The quintessential open-source network mapper, Nmap, was updated to version 7 yesterday. This version includes mature IPv6 support and expanded capabilities for its scripting engine. The biggest draw for security-wary developers and admins alike, however, may be the top-shelf SSL/TLS scanning.
With SSL and TLS vulnerable to so many different attacks discovered over the past two years, it can be a daunting task to ensure every system in the business is safe from outside attacks. Nmap 7 has added SSL and TLS vulnerability-detection capabilities, crowned by ssl-enum-ciphers, which enumerate SSL/TLS protocol versions and cipher suites.
(Related: One of the SSL vulnerabilities Nmap aims to cover)
Finding vulnerable servers will be faster as well, as this new version includes speedups and scanning improvements. In many cases, timeouts are shorter for scripts, and version scanning is faster due to optimizations. This last improvement comes from the changing of the scan engine underneath the RPC Grinder code.
That engine was written in the newer, faster Nmap Scripting Engine. The engine allows users to write Lua code to automate many common network tasks. These scripts can then be executed in parallel. As a result of the improvements to the scripting engine, the library of Nmap scripts has expanded from 348 to 515.
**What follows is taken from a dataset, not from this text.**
Column: Table_2.XLSX-DCM_DEGs_padj_0_05_FC_2-Unnamed_8
Genes (1012): AARS1, AASS, ABCE1, ABCF2, ABHD2, ABHD5, ABL1, ABTB2, ACLY, ACOT7, ACOT9, ACP1, ACSL4, ACSS3, ACTR3, ACVR1B, ADAMTS1, ADAMTS9, ADGRF5, ADGRG1, ADH1B, ADO, ADRM1, ADSL, AGFG1, AGO2, AGPAT5, AHCY, AHNAK, AHSA1, AK2, AK6, AKAP8, AKIRIN1, AKR1C1, AKTIP, ALAD, ALG13, ALOX5AP, ALPL, AMD1, AMIGO3, ANGPT2, ANKHD1-EIF4EBP3, ANKLE2, ANKRD2, ANPEP, AOX1, AP1S2, AP2S1, AP3D1, APEX1, APRT, AQP3, AQR, ARC, AREG, ARFGEF1, ARFGEF2, ARG2, ARL2BP, ARL4A, ARMC8, ARPC4, ARPC4-TTLL3, ARPC5L, ARPP19, ASNS, ASPSCR1, ATAD2, ATF3, ATF4, ATG101, ATG5, ATP11A, ATP13A3, ATP1A1, ATP1B1, ATP1B3, ATP2A2, ATP6V0B, ATP6V1B2, AUP1, B4GALT5, BAG2, BAG3, BAZ1A, BCCIP, BCL2L1, BCL2L13, BCL6, BCLAF1, BCR, BID, BLM, BLTP2, BLVRA, BMAL1, BMPR2, BRD4, BTG2, BTG3, BUB3, BYSL, BZW1, C11orf98, C1QTNF1, C3orf52, C5AR1, C6orf62, CA2, CACNB1, CACYBP, CADPS2, CALCRL, CALD1, CALM1, CALU, CAP1, CAPG, CARS1, CASP3, CAST, CAV1, CBFB, CBLB, CBS, CCDC6, CCDC86, CCL2, CCN1, CCNG1, CCNL1, CCT2, CCT4, CCT5, CCT6A, CCZ1B, CD163, CD164, CD44, CD55, CD59, CDC37L1, CDC42EP4, CDC50A, CDK2, CDK2AP2, CDKN1A, CDV3, CDYL, CEBPB, CEBPD, CEBPG, CELF1, CERS6, CFLAR, CGGBP1, CHAC1, CHD1, CHI3L1, CHIC2, CHMP1B, CHN2, CHORDC1, CHST1, CHST2, CHST3, CIAO2B, CITED2, CKS2, CLDND1, CLIC1, CLIC4, CLIP1, CLMN, CLTA, CLTB, CNIH4, CNN1, CNOT8, CNPY2, COA4, COBL, COMT, COPA, CORO1C, CPD, CPM, CREM, CRISPLD2, CRK, CRY1, CRYAB, CSDC2, CSGALNACT2, CSNK2A1, CTBP2, CTIF, CUL1, CUX1, CXCL8, CYLD, CYP4B1, DAZAP1, DCBLD2, DCTN5, DDX18, DDX19A, DDX21, DDX39A, DDX3X, DDX49, DEDD, DERL1, DERL2, DEXI, DGKD, DGUOK, DHCR24, DHX15, DHX9, DIAPH1, DIMT1, DLG1, DMPK, DNAJA1, DNAJB1, DNAJB4, DNAJB5, DNAJB9, DNAJC16, DNAJC2, DNAJC3, DPY19L1, DRC9, DSC2, DTNA, DUSP1, DUSP5, DVL1, DYRK1A, DYSF, EBP, EDEM3, EDNRB, EEF1E1, EFNA1, EGLN1, EHBP1L1, EIF1AX, EIF2AK3, EIF2B4, EIF2S1, EIF2S2, EIF3B, EIF3I, EIF3J, EIF4E, EIF4EBP1, EIF4G1, EIF5, EIF5B, EIF6, ELK1, ELK4, ELL2, ELOC, ELOVL5, EMC3, EMC6, EMC8, EMP1, EMP3, ENO1, ENPP4, ENTPD6, ENTR1, ENY2, EOLA1, EPHA2, ETF1, ETNPPL, ETS2, EXOSC4, EZR, FADS3, FAM20B, FAM216A, FAM32A, FAM47E-STBD1, FARSA, FASN, FCER1G, FCGR3B, FCN3, FEM1B, FERMT2, FGF22, FGF7, FGR, FHL1, FKBP4, FKBP5, FLAD1, FLII, FLNC, FLOT1, FNDC3A, FOSL1, FOSL2, FOXK2, FOXO3B, FPR1, FRMD4A, FTL, FTSJ1, FUS, G6PD, GABPB1, GADD45B, GALNT1, GAREM1, GAS7, GBE1, GCLM, GFOD1, GFPT1, GFPT2, GGT5, GIT2, GLRX2, GLRX3, GLS, GLUL, GNB1, GNG12, GNL2, GNMT, GOLPH3, GOLT1B, GOSR2, GPHRA, GPR4, GPS2, GPX1, GPX3, GRAMD2B, GRB10, GRB14, GRPEL1, GSPT1, GTF2E2, GTF2F1, GTF2H1, GTF2IRD1, GTF3C2, GTPBP2, GTPBP4, GYG1, H2AC19, H2AX, H2AZ1, H2BC12L, H2BC5, HAMP, HCLS1, HEATR1, HGS, HIPK2, HIPK3, HK2, HMGCS2, HMOX2, HNRNPA1, HNRNPAB, HNRNPDL, HNRNPF, HNRNPH1, HNRNPR, HOMER3, HOPX, HPCAL1, HSP90AA1, HSP90AB1, HSP90B1, HSPA13, HSPA14, HSPA1L, HSPA4, HSPA5, HSPA6, HSPA9, HSPB1, HSPB2, HSPD1, HSPE1, HSPH1, HTATIP2, HYAL2, HYOU1, IARS1, ICAM2, IFI16, IFITM2, IFITM3, IFNGR1, IFRD1, IFRD2, IL13RA1, IL15RA, IL17RA, IL1R1, IL1R2, IL1RAP, IL24, IL33R, IL6, IL6R, IL6ST, ILF2, ILF3, ILRUN, IMP4, INHBB, INTS12, INTS15, IPO4, IPO5, IPO7, IRAK1, IRS2, ISG20, ITGA5, ITGB1, ITPKC, ITPR3, ITPRID2, JAK1, JMJD6, JOSD1, JPT1, JTB, KCND3, KCNK1, KCTD12, KIAA0040, KIDINS220, KIF1B, KLF10, KLF4, KLF5, KLF6, KLF9, KLHL21, KLHL3, KLHL41, KPNA1, KPNA2, KRT18, KRT8, LAD1, LAPTM5, LARP6, LDHA, LDLR, LIMS4, LMCD1, LPCAT3, LPIN1, LPP, LRRC59, LRRC8B, LRRFIP2, LSAMP, LSG1, LSM7, LYVE1, M6PR, MACROH2A1, MAFF, MAGOHB, MAGT1, MALT1, MAN1A1, MAP1LC3B, MAP2K1, MAP2K4, MAP3K6, MAP4K5, MAPK1, MAPK14, MAPKAP1, MAPKAPK2, MAPRE1, MARK3, MAST2, MAT2A, MAZ, MBNL1, MBNL2, MCFD2, MCL1, MED8, MERTK, MET, METTL22, MFAP3, MFHAS1, MGAT2, MICALL2, MID1IP1, MKNK2, MPDU1, MPP3, MPRIP, MPZL1, MRPL18, MRPL3, MRPL42, MRPS12, MRPS17, MRTO4, MSH6, MSL1, MSN, MT1F, MT1G, MT1H, MT1HL1, MT1M, MT1X, MT2A, MTCH1, MTCH2, MTFR1, MTHFD2, MTMR1, MTMR4, MTUS1, MYC, MYDGF, MYH6, MYH9, MYO16, MYOT, NAA15, NAA50, NADK, NAMPT, NANS, NASP, NBPF26, NCAM1, NCBP1, NCBP2, NCLN, NCOA3, NDUFAF4, NEDD9, NF2, NFIL3, NFKBIB, NFKBIE, NGLY1, NHP2, NID1, NIPA2, NIPBL, NKX3-1, NMB, NME1, NME2, NMT1, NOL7, NOLC1, NOP10, NOP16, NOS3, NPAS2, NPC1, NPM1, NPTX2, NQO1, NRAP, NRAS, NRBP1, NRIP1, NSDHL, NT5DC2, NUDT4B, NUP188, NUP88, NUS1, NXT1, ODF2, OPN3, ORMDL2, OSBPL11, OSMR, OTUD4, P2RX5, PAFAH1B1, PAICS, PAK1IP1, PALLD, PALM2AKAP2, PAPOLA, PARD3, PARVA, PCDHGA3, PCID2, PCMT1, PCNT, PDAP1, PDCD11, PDCD6IP, PDE4D, PDIA4, PDIA6, PDK4, PDLIM4, PDLIM5, PDPN, PDXK, PEA15, PECAM1, PELI1, PELO, PES1, PGD, PGM3, PHB1, PHLDA2, PHTF2, PI4K2A, PI4KB, PICALM, PIEZO1, PIGH, PIK3R3, PIM1, PITPNA, PITPNC1, PLA2G2A, PLAUR, PLEKHO1, PLIN2, PLIN3, PLP2, PLXNA1, PLXNA2, PLXNB1, PMFBP1, PMM2, PNO1, PNP, POGLUT1, POLD2, POLE3, POLR2D, POM121C, POP7, POR, PPA1, PPARG, PPFIA1, PPIA, PPL, PPM1G, PPP1CA, PPP1R14B, PPP2CB, PPP3CC, PPRC1, PQBP1, PRDM2, PRDX1, PRDX6, PRKCH, PRORP, PRP4K, PRPF4, PSAT1, PSMA3, PSMD11, PSMD12, PSMD8, PSME3, PSME4, PTBP1, PTEN, PTGER3, PTP4A2, PTPN1, PTPN12, PTPRE, PTPRG, PTRH2, PTS, PTX3, PUS1, PVR, PWP1, PWP2, PXDC1, QSOX1, R3HDM4, RAB15, RAB1A, RAB22A, RAB27A, RAB3GAP1, RAB5A, RAB5C, RAB9A, RABAC1, RABEP1, RAD51C, RALY, RAMP1, RAN, RANGAP1, RARRES1, RASSF4, RBL2, RBM8A, RCAN1, RELA, RERE, REV1, RHOC, RHOD, RIOK3, RIPK1, RIPK2, RMC1, RNF126, RNF13, RNF19A, RNF41, RPL14, RPL15, RPL17-C18orf32, RPL18, RPL35, RPL6, RPLP0, RPN2, RPS16, RPS19, RPS3, RPS5, RPS6, RPS6KA2, RPS7, RRAS2, RRP12, RRS1, RSRC2, RTN4, RUBCN, RXYLT1, S100A11, S100A8, S100A9, SAA2, SAMHD1, SAP30, SAP30BP, SAR1A, SAT1, SBF1, SBNO2, SCARB2, SCD, SDF2L1, SEC14L1, SEC23A, SEC23B, SEC23IP, SEC61A1, SEC61B, SEC61G, SEH1L, SEL1L, SELENOT, SERBP1, SERP1, SERPINA3, SERPINB1, SERPINB8, SERPINE1, SETX, SGK1, SH3BGR, SH3GLB1, SHC1, SHMT2, SHQ1, SIAH2, SIK1, SLA, SLC12A4, SLC19A2, SLC1A1, SLC1A3, SLC1A5, SLC20A2, SLC22A5, SLC25A14, SLC29A2, SLC2A1, SLC2A14, SLC2A3, SLC38A1, SLC38A2, SLC39A14, SLC4A7, SLC52A2, SLC7A1, SLC7A2, SLC7A6, SLC7A8, SLCO2A1, SLCO3A1, SLCO4A1, SMAD5, SMARCA4, SMN2, SNN, SNRPA1, SNRPB, SNRPD1, SNRPG, SNX1, SNX4, SORT1, SOS1, SOS2, SPAG9, SPCS2, SPCS3, SPHK1, SPINK1, SPTLC1, SPTLC2, SPTSSA, SRF, SRGN, SRM, SRP19, SRP72, SRPK2, SRPRA, SRPRB, SRPX, SRPX2, SRSF1, SRSF10, SRSF3, SRSF7, SS18L2, SSBP2, SSR1, SSR3, SSRP1, STAT3, STC1, STEAP3, STIP1, STK17A, STRAP, STX12, STX3, STX4, STXBP2, SUMO3, SUN2, SYNCRIP, SYPL1, SZRD1, TANK, TASOR2, TDG, TEAD4, TES, TESK1, TEX30, TFE3, TFPI, TFPI2, TGFB2, TGFBR2, TGFBR3, TGIF1, TGIF2-RAB5IF, TGM2, THBD, THBS1, THEMIS2, THOC5, TICAM1, TIMM17A, TIMM23B, TIMM44, TIMP1, TIMP3, TIMP4, TINAGL1, TKT, TLK2, TLR2, TM4SF1, TM9SF1, TMBIM6, TMCO1, TMED5, TMEM135, TMEM165, TMEM208, TMEM43, TMEM70, TMX1, TNC, TNFAIP6, TNFRSF10B, TNFRSF11B, TNFRSF12A, TNFRSF1A, TNFSF12-TNFSF13, TNIP2, TNS1, TOP1, TP53BP2, TPRKB, TPST2, TRA2B, TRAFD1, TRAM1, TRAPPC3, TRIM27, TRMT1, TSPAN3, TSPYL2, TSR1, TTLL12, TUBA1C, TUBA3D, TUBA4A, TUBB, TUBB2B, TUBB3, TUBB4B, TUBB6, TUBG1, TWF1, TXLNA, TXN, TXNRD1, U2AF1, UAP1, UBC, UBE2D3, UBE2G2, UBE2J1, UBE2L3, UBE2N, UBE2S, UBE3A, UBE3C, UBFD1, UCHL3, UGCG, UGP2, UPP1, USO1, USP12, USP34, USP7, UTP18, UTP6, VAMP5, VARS1, VCL, VCP, VEZF1, VPS13D, VPS26C, VSIG4, WAPL, WARS1, WDR1, WDR46, WDR74, WDR77, WTAP, XBP1, XPOT, XRCC4, YARS1, YBX3, YKT6, YWHAZ, ZCCHC2, ZFP36, ZMYND8, ZNF143, ZNF207, ZNF593, ZPR1, ZYX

The Nmap team identified the new scripting engine as the reason scripts for “celebrity” vulnerabilities were produced quickly. There are scripts in that 515 to check for SSL vulnerabilities such as Heartbleed, POODLE and Shellshock, but also scanners for HTTP vulnerabilities such as Slowloris and Misfortune Cookie.
Vulnerabilities aren’t the only thing the new scripting engine can handle, however. NSE can output parsable XML now, and it has support for shared libraries across scripts. Libraries can assist with tasks such as formatting directory listings, parsing expressions and Unicode.